Anharmonic quantum mechanical systems do not feature phase space trajectories

TL;DR

This paper demonstrates that anharmonic quantum systems lack trajectory-based phase space dynamics due to quantum coherences causing singularities, challenging classical analogies and impacting numerical methods in quantum phase space analysis.

Contribution

It provides a general proof that quantum phase space distributions with negative values cannot support trajectories, revealing the fundamental difference from classical mechanics.

Findings

Quantum coherences cause singularities in phase space velocity fields.

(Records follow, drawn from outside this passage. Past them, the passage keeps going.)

Reaction: (E)-phenylacetaldehyde oxime (MNXM1108058) + CO2 (MNXM13) + H2O (WATER) = H(+) (MNXM1) + N,N-dihydroxy-L-phenylalanine (MNXM2695)
Mass and charge balanced.
Compounds:
- (E)-phenylacetaldehyde oxime (MNXM1108058; chebi:47793), C8H9NO, charge 0, SMILES O/N=C/CC1=CC=CC=C1
- CO2 (MNXM13; chebi:16526), CO2, charge 0, SMILES O=C=O
- H2O (WATER; mnx:WATER), H2O, charge 0, SMILES [H]O[H]
- H(+) (MNXM1; mnx:PROTON), H, charge 1, SMILES [H+]
- N,N-dihydroxy-L-phenylalanine (MNXM2695; chebi:58727), C9H10NO4, charge -1, SMILES O=C([O-])[C@H](CC1=CC=CC=C1)N(O)O

The same reaction in each source database:
- KEGG: N,N-Dihydroxy-L-phenylalanine <=> (E)-Phenylacetaldoxime + CO2 + H2O
- MetaCyc: N,N-dihydroxy-L-phenylalanine + H+ => (E)-phenylacetaldehyde oxime + CO2 + H2O
- Rhea: N,N-dihydroxy-L-phenylalanine + H(+) = (E)-phenylacetaldehyde oxime + CO2 + H2O
- ModelSEED: H+ + N,N-Dihydroxy-L-phenylalanine = H2O + CO2 + (E)-Phenylacetaldoxime

Names: N,N-dihydroxy-L-phenylalanine carboxy-lyase; L-phenylalanine,NADPH:oxygen oxidoreductase (N-hydroxylating); R09581; phenylalanine N-monooxygenase
EC numbers: 1.14.13.124 (Transferred entry: 1.14.14.40); 1.14.14.40 (phenylalanine N-monooxygenase)
Source identifiers: KEGG R09581, MetaCyc RXN-12068, Rhea 25000, ModelSEED rxn16425
MetaNetX MNXR112998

Anharmonic quantum systems do not have trajectory-based phase space dynamics.

This explains numerical difficulties in quantum phase space studies.

Abstract

Phase space dynamics in classical mechanics is described by transport along trajectories. Anharmonic quantum mechanical systems do not allow for a trajectory-based description of their phase space dynamics. This invalidates some approaches to quantum phase space studies. We first demonstrate the absenceof trajectories in general terms. We then give an explicit proof for all quantum phase space distributions with negative values: we show that the generation of coherences in anharmonic quantum mechanical systems is responsible for the occurrence of singularities in their phase space velocity fields, and vice versa. This explains numerical problems repeatedly reported in the literature, and provides deeper insight into the nature of quantum phase space dynamics.